Action item> Find how many lines of the following entries contain "nitrophenol". Reply with the number alone.

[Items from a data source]
════════════════

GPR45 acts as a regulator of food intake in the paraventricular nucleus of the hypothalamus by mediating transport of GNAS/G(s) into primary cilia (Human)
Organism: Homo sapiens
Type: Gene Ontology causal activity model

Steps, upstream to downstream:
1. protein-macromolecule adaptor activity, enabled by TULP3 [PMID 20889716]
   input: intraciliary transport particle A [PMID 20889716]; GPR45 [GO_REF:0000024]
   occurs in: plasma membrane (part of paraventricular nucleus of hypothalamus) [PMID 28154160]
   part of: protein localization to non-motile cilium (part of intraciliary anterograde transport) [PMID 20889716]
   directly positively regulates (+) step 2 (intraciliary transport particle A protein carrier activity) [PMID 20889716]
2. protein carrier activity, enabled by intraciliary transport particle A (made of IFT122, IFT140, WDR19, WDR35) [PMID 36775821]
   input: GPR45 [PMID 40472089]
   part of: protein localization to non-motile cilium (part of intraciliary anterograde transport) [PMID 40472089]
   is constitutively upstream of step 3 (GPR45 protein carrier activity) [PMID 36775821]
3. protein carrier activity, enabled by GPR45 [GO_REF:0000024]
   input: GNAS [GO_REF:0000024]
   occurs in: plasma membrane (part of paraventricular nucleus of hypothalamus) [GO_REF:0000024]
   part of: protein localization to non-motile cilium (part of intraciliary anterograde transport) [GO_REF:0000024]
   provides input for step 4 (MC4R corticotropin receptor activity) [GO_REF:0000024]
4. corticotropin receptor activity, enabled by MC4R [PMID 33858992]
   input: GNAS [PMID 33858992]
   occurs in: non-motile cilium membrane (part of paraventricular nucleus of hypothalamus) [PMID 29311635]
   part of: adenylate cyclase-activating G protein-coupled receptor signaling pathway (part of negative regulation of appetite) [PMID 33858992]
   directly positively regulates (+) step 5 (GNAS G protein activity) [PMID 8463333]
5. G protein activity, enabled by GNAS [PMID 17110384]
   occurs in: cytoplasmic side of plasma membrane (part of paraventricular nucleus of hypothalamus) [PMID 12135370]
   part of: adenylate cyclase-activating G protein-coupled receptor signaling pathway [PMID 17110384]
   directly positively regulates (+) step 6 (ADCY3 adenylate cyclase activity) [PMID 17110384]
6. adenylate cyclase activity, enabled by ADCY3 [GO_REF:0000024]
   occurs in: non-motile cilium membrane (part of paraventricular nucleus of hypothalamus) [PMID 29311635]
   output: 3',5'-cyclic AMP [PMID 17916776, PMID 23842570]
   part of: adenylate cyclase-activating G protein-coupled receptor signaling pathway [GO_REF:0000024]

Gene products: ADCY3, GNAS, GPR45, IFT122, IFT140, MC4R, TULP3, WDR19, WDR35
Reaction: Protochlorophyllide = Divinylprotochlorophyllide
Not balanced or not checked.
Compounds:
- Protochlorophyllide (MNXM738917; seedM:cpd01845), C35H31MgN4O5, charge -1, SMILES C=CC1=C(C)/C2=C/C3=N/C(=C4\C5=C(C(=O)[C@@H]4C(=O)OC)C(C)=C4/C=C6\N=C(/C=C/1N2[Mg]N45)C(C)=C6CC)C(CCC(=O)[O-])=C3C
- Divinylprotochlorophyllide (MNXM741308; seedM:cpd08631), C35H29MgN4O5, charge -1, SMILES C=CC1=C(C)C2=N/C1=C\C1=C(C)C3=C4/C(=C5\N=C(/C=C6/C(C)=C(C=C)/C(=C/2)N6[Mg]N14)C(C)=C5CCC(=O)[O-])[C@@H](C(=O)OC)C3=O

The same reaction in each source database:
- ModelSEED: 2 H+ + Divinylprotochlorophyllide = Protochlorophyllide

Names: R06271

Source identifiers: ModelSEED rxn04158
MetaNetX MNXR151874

════════════════

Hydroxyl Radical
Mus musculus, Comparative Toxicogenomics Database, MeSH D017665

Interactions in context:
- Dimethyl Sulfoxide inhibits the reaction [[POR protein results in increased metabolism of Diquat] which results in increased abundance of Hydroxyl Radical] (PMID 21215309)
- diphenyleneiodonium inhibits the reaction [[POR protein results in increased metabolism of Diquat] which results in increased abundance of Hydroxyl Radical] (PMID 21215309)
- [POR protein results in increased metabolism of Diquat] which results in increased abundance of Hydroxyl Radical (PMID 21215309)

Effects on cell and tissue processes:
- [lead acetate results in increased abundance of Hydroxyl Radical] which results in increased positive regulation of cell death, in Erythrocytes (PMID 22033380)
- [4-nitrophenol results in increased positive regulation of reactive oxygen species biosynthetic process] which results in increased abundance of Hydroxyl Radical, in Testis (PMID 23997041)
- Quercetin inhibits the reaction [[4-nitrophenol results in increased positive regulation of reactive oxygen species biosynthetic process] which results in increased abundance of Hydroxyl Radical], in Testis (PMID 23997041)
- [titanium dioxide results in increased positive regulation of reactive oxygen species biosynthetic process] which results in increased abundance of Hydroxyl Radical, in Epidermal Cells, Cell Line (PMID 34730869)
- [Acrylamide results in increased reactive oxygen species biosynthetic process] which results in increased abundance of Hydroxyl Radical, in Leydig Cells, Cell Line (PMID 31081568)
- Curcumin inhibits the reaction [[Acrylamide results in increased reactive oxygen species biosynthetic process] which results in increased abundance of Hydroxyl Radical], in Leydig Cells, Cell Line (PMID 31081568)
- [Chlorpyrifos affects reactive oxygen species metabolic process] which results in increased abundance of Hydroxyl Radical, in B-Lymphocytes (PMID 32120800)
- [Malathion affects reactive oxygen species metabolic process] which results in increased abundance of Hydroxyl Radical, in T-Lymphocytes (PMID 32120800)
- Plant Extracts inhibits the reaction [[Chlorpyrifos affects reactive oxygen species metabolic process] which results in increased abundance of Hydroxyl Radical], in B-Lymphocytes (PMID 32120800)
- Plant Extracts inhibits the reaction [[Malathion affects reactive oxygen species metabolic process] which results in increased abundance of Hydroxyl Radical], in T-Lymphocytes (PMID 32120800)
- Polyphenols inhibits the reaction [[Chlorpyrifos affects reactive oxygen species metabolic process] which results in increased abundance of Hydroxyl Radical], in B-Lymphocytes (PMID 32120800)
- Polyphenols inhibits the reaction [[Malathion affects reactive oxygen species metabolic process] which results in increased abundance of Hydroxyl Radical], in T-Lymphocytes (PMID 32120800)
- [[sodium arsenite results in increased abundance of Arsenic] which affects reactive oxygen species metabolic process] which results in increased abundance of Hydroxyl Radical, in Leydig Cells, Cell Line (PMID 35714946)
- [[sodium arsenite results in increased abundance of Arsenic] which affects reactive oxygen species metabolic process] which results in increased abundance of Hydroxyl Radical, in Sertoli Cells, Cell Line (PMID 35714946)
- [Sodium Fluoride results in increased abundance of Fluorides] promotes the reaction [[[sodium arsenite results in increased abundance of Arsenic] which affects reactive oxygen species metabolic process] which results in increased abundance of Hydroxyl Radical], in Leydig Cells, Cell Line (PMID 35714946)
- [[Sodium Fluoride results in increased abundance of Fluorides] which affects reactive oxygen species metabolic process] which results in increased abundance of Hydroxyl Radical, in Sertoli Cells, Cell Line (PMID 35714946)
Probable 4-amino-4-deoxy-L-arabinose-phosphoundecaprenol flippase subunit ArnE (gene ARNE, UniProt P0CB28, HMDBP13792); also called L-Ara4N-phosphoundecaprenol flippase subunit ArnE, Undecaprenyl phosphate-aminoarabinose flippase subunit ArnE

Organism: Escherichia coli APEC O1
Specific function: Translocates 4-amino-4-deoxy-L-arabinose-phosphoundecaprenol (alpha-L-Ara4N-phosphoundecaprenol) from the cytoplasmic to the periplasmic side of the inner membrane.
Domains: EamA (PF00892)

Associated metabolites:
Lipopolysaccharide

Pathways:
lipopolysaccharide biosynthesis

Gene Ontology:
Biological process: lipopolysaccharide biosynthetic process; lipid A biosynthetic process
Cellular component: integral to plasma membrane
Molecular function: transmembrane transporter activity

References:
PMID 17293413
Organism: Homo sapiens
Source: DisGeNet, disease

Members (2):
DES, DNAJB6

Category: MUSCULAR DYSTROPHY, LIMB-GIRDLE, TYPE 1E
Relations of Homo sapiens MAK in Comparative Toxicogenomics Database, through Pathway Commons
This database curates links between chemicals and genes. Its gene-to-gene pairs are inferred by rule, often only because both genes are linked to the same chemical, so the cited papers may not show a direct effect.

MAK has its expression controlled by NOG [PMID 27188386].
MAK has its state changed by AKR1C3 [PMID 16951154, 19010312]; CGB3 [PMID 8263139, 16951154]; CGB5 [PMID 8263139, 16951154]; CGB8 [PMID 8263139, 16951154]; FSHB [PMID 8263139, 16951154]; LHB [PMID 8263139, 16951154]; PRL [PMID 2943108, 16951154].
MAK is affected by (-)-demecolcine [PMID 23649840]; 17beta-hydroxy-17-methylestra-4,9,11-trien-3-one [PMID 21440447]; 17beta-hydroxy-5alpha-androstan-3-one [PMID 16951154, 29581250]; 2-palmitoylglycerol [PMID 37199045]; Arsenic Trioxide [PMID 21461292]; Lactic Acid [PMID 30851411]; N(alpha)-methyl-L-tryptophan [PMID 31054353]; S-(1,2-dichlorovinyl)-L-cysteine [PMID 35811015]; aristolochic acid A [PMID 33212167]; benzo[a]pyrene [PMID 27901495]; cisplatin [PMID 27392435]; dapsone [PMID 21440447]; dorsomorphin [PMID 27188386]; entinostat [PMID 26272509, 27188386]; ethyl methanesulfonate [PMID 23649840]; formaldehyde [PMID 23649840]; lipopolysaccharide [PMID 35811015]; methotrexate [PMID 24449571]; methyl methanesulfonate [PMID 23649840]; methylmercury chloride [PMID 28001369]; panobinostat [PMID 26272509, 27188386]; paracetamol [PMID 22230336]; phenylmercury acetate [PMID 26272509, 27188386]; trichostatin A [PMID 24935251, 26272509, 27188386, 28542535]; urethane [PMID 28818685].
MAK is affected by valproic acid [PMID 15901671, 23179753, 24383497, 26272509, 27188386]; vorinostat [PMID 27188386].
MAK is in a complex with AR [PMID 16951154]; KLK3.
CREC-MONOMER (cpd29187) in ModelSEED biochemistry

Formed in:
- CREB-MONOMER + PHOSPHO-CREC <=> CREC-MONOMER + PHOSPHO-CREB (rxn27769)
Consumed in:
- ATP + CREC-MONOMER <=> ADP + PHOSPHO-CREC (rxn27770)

════════════════

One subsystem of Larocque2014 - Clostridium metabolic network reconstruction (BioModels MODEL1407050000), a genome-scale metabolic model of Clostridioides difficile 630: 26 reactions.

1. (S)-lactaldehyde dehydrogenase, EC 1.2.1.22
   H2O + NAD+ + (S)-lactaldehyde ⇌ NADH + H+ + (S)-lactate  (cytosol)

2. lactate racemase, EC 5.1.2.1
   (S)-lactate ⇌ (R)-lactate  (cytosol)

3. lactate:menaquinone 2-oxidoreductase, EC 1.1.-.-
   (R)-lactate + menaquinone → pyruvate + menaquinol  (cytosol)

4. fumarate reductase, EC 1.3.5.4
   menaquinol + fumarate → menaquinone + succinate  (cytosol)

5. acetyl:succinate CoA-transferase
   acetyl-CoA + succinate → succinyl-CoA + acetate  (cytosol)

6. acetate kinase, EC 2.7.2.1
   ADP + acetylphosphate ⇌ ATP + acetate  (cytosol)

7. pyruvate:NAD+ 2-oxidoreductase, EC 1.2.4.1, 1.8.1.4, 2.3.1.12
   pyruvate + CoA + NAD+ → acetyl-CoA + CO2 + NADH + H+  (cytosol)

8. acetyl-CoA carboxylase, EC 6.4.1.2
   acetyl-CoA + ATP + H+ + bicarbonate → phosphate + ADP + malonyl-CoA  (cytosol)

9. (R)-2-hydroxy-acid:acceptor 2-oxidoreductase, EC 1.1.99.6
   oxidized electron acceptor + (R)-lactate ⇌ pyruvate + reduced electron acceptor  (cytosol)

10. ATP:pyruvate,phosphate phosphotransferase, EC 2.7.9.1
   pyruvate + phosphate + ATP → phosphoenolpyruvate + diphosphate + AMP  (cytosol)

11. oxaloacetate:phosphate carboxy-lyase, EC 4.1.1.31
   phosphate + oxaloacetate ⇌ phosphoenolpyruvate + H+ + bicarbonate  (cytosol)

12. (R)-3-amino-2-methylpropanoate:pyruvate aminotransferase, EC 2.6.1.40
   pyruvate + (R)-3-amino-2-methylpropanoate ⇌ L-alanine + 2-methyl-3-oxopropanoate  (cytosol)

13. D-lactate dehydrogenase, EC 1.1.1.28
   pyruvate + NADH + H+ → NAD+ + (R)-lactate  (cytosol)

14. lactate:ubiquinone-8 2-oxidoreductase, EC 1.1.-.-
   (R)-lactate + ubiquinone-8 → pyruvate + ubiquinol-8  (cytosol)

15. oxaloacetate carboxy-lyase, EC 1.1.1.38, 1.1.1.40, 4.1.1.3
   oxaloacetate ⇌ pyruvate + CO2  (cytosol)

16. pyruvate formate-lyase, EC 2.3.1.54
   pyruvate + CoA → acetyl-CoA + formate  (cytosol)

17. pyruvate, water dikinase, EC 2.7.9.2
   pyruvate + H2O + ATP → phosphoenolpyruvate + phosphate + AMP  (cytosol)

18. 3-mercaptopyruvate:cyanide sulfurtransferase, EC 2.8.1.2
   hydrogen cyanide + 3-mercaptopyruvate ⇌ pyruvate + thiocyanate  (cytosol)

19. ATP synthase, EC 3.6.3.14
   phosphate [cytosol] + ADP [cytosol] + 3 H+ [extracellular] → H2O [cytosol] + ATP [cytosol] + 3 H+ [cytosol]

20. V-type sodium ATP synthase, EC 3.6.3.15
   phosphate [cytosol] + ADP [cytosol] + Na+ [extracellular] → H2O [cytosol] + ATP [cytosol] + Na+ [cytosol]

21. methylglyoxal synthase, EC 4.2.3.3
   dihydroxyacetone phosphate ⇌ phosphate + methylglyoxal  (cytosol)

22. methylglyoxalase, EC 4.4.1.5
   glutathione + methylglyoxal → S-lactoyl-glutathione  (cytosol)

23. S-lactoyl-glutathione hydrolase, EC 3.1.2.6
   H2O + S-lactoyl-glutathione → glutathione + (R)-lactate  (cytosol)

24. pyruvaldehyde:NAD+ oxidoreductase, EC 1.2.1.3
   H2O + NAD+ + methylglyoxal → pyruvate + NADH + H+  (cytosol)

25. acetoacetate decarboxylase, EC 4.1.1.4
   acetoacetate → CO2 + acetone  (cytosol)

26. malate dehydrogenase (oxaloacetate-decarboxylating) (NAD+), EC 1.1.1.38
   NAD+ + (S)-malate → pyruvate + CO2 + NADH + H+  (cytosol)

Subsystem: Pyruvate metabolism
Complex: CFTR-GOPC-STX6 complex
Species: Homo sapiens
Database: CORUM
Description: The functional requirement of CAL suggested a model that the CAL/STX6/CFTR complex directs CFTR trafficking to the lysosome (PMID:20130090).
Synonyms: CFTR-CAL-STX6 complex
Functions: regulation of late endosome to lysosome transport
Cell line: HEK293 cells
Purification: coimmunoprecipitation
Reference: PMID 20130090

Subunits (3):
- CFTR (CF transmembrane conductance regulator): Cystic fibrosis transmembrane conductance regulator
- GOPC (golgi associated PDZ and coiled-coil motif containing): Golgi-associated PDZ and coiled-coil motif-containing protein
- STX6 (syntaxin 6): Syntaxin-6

════════════════

Completed task> 2